The 2021 WHO classification of tumors of the pleura recommends specifying the specimen type in diffuse PM reports (e.g., extended pleurectomy/decortication; extrapleural pneumonectomy; and other smaller specimens, including small biopsy specimens and cytology). Regarding histology, PM can be determined directly by morphology through hematoxylin–eosin staining. Nonetheless, pathologists usually recommend confirmation through immunohistochemistry. Calretinin, Wilms tumor 1 (WT-1), cytokeratin 5 (CK5), podoplanin, mesothelin, and heart development protein with EGF-like domains 1 (HEG1) are immunohistochemical biomarkers of mesothelial differentiation, whereas carcinoembryonic antigen (CEA), B72.3, Ber-EP4, Lewisy blood group (BG8), MOC-31, CD15, mucin-4 (MUC4), and claudin-4 are markers suggestive of epithelial metastasis
[2].
The loss of BAP1 protein expression by immunohistochemistry has recently been suggested as a potential marker for identifying MM, as it has been observed in more than half of PM, either epithelioid, biphasic, or sarcomatoid
[52].
Recent advances in cytological analysis promise diagnostic advances for PM. Biancosino et al. The study cited in
[53] analyzed 5731 specimens of pleural effusions from 4552 patients, of which 444 were diagnosed as PM. Cytological evaluation achieved a sensitivity of 0.50 and specificity of 0.99 for PM diagnosis. The supplemental assessments of HA (above 30 mg/L) raised the sensitivity to 0.70 without affecting the specificity. The authors concluded that the cytological evaluation of pleural effusions aided by the assessment of HA has a diagnostic accuracy for PM that is no less than that of the standard histological evaluation, and may be considered in difficult or doubtful diagnostic cases.

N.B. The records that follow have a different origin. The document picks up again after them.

- Sodium [extracellular space] + Thymidine [extracellular space] -> Sodium [cytosol] + Thymidine [cytosol]. Thymidine Transport in via Sodium Symport, encoded by U53_RS16510. MetaNetX MNXR104819.
- H+ [extracellular space] + Trimethylamine N-oxide [extracellular space] <-> H+ [cytosol] + Trimethylamine N-oxide [cytosol]. Trimethylamine N-oxide transport via proton symport, reversible, no gene assigned.
- H+ [extracellular space] + trimethylamine [extracellular space] <-> H+ [cytosol] + trimethylamine [cytosol]. Trimethylamine transport via proton symport, reversible, no gene assigned.
- Phosphoenolpyruvate [cytosol] + Trehalose [extracellular space] -> Pyruvate [cytosol] + alpha,alpha-Trehalose 6-phosphate [cytosol]. trehalose transport via PEP:Pyr PTS (EC 2.7.1.69), encoded by U53_RS06670 and U53_RS17165 and U53_RS17165 and unknown gene. MetaNetX MNXR5126.
- H+ [extracellular space] + uracil [extracellular space] -> H+ [cytosol] + uracil [cytosol]. uracil transport in via proton symport, encoded by U53_RS07520.
- Urea [extracellular space] <-> Urea [cytosol]. Urea Transport via Facilitate Diffusion, encoded by U53_RS12925. MetaNetX MNXR105156.
- H+ [extracellular space] + Uridine [extracellular space] <-> H+ [cytosol] + Uridine [cytosol]. Uridine Transport in via Proton Symport Reversible, encoded by U53_RS04065. MetaNetX MNXR5310.
- Sodium [extracellular space] + Uridine [extracellular space] -> Sodium [cytosol] + Uridine [cytosol]. Uridine Transport in via Sodium Symport, encoded by U53_RS16510. MetaNetX MNXR105167.
- H+ [extracellular space] + L-valine [extracellular space] <-> H+ [cytosol] + L-valine [cytosol]. L-valine reversible transport via proton symport, encoded by U53_RS08560 or U53_RS15890 or U53_RS16475. MetaNetX MNXR5323.
- Sodium [extracellular space] + L-valine [extracellular space] -> Sodium [cytosol] + L-valine [cytosol]. L-Valine Transport in via Sodium Symport, encoded by 1158708.3.907_27.peg. MetaNetX MNXR105189.
- H+ [extracellular space] + Xanthine [extracellular space] -> H+ [cytosol] + Xanthine [cytosol]. xanthine transport in via proton symport, encoded by 1158708.3.2559.peg.
- ATP [cytosol] + H2O [cytosol] + Zinc [extracellular space] -> ADP [cytosol] + H+ [cytosol] + phosphate [cytosol] + Zinc [cytosol]. zinc transport via ABC system (EC 3.6.3.5), encoded by U53_RS09275 and U53_RS09270 and unknown gene. MetaNetX MNXR5385.
- L-glutamate [extracellular space] + Sodium [extracellular space] -> L-glutamate [cytosol] + Sodium [cytosol]. Major Facilitator (Mfs) Tcdb:2.A.18.6.3, encoded by U53_RS13210.
- formaldehyde [extracellular space] <-> formaldehyde [cytosol]. Free Diffusion, no gene assigned. MetaNetX MNXR99238.
- Chloride [extracellular space] <-> Chloride [cytosol]. Major Facilitator(MFS) TCDB:2.A.1.14.6, no gene assigned. MetaNetX MNXR1218.
- Adenosylcobalamin [extracellular space] + ATP [cytosol] + H2O [cytosol] -> Adenosylcobalamin [cytosol] + ADP [cytosol] + H+ [cytosol] + phosphate [cytosol]. Adenosylcobalamin transport via ABC system, encoded by 1158708.3.1651_55.peg or 1158708.3.92_55.peg. MetaNetX MNXR79875.
- Adenosylcobalamin [cytosol] -> Adenosylcobalamin [extracellular space]. Release of B12 by SIMPle Diffusion, no gene assigned.
- ATP [cytosol] + Cob(I)alamin [extracellular space] + H2O [cytosol] -> ADP [cytosol] + Cob(I)alamin [cytosol] + H+ [cytosol] + phosphate [cytosol]. Cob(1)alamin transport via ABC system (EC 3.6.3.33), no gene assigned. MetaNetX MNXR81871.
- Cob(I)alamin [cytosol] -> Cob(I)alamin [extracellular space]. Cobalamin secretion, no gene assigned.
- ATP [cytosol] + Cu2+ [extracellular space] + H2O [cytosol] -> ADP [cytosol] + Cu2+ [cytosol] + H+ [cytosol] + phosphate [cytosol]. Copper transport via ABC system (EC 3.6.3.4), encoded by U53_RS14250. MetaNetX MNXR19990.
- ATP [cytosol] + Cu2+ [cytosol] + H2O [cytosol] -> ADP [cytosol] + Cu2+ [extracellular space] + H+ [cytosol] + phosphate [cytosol]. Copper export via ATPase (EC 3.6.3, 3.6.3.4), encoded by U53_RS14250. MetaNetX MNXR19990.
- ATP [cytosol] + H2O [cytosol] + potassium [extracellular space] -> ADP [cytosol] + H+ [extracellular space] + potassium [cytosol] + phosphate [cytosol]. H+/K+ Gastric/Non-Gastric P-ATPase And ABC ATPase (EC 3.6.3.10, 3.6.3.12), encoded by (U53_RS11895 or U53_RS15360) or (U53_RS15355 or U53_RS11900) or (U53_RS11890 or U53_RS15365). MetaNetX MNXR100657.
- potassium [extracellular space] <-> potassium [cytosol]. potassium transport via uniport reversible (facilitated diffusion), no gene assigned. MetaNetX MNXR3189.
- H+ [extracellular space] + potassium [cytosol] -> H+ [cytosol] + potassium [extracellular space]. potassium proton antiporter irreversible, encoded by U53_RS06690.
- potassium [cytosol] + Ammonium [extracellular space] -> potassium [extracellular space] + Ammonium [cytosol]. ammonium transport out via K+ antiport, encoded by U53_RS11705. MetaNetX MNXR83450.
- ATP [cytosol] + H2O [cytosol] + magnesium [extracellular space] -> ADP [cytosol] + H+ [cytosol] + magnesium [cytosol] + phosphate [cytosol]. magnesium transport via ABC system (EC 3.6.3.2), no gene assigned. MetaNetX MNXR3513.
- magnesium [cytosol] <-> magnesium [extracellular space]. magnesium transport in/out via permease (no H+), encoded by U53_RS13370 or U53_RS13220. MetaNetX MNXR3516.
- ATP [cytosol] + H2O [cytosol] + D-ribose [cytosol] -> ADP [cytosol] + H+ [cytosol] + phosphate [cytosol] + D-ribose [extracellular space]. D-ribose transport out via ABC system, encoded by unknown genes and U53_RS16300. MetaNetX MNXR69860.
- ATP [cytosol] + H2O [cytosol] + D-ribose [extracellular space] -> ADP [cytosol] + H+ [cytosol] + phosphate [cytosol] + D-ribose [cytosol]. D-ribose transport via ABC system (EC 3.6.3.17), encoded by (U53_RS16300 and unknown genes or U53_RS16305. MetaNetX MNXR69860.
- ATP [cytosol] + H2O [cytosol] + Thiamin [extracellular space] -> ADP [cytosol] + H+ [cytosol] + phosphate [cytosol] + Thiamin [cytosol]. thiamine transport via ABC system, no gene assigned. MetaNetX MNXR5051.
- Thiamin [cytosol] -> Thiamin [extracellular space]. Thiamine export via diffusion, no gene assigned.

Subsystem: Transport, extracellular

Similarly, a large monocentric database was retrospectively explored in order to clarify the value of cytology in distinguishing malignant mesothelioma according to the International System for Reporting Serous Fluid Cytopathology (ISRSFC)
[54]. Cytological samples were available for analysis in 210 patients with malignant mesothelioma (164 pleural and 46 peritoneal effusions). All cases were reviewed and reclassified according to the proposed ISRSFC scheme. The final histological diagnosis consisted of epithelioid mesothelioma in 192 (91.4%) patients, and sarcomatoid type in the remaining 18 (8.6%). The cytological cases were reclassified as follows: 2 (0.9%) as non-diagnostic, 81 (38.6%) as negative for malignancy, 4 (1.9%) as atypia of undetermined significance, 11 (5.2%) as suspicious for malignancy, and 112 (53.4%) as malignant. Sarcomatoid cells in the malignant category appeared solitary, with moderate or marked nuclear pleomorphisms and irregular chromatin if compared with the epithelioid subtype. The authors concluded that morphological features, coupled with clinical–radiological data, may help clinicians to adequately manage the patients.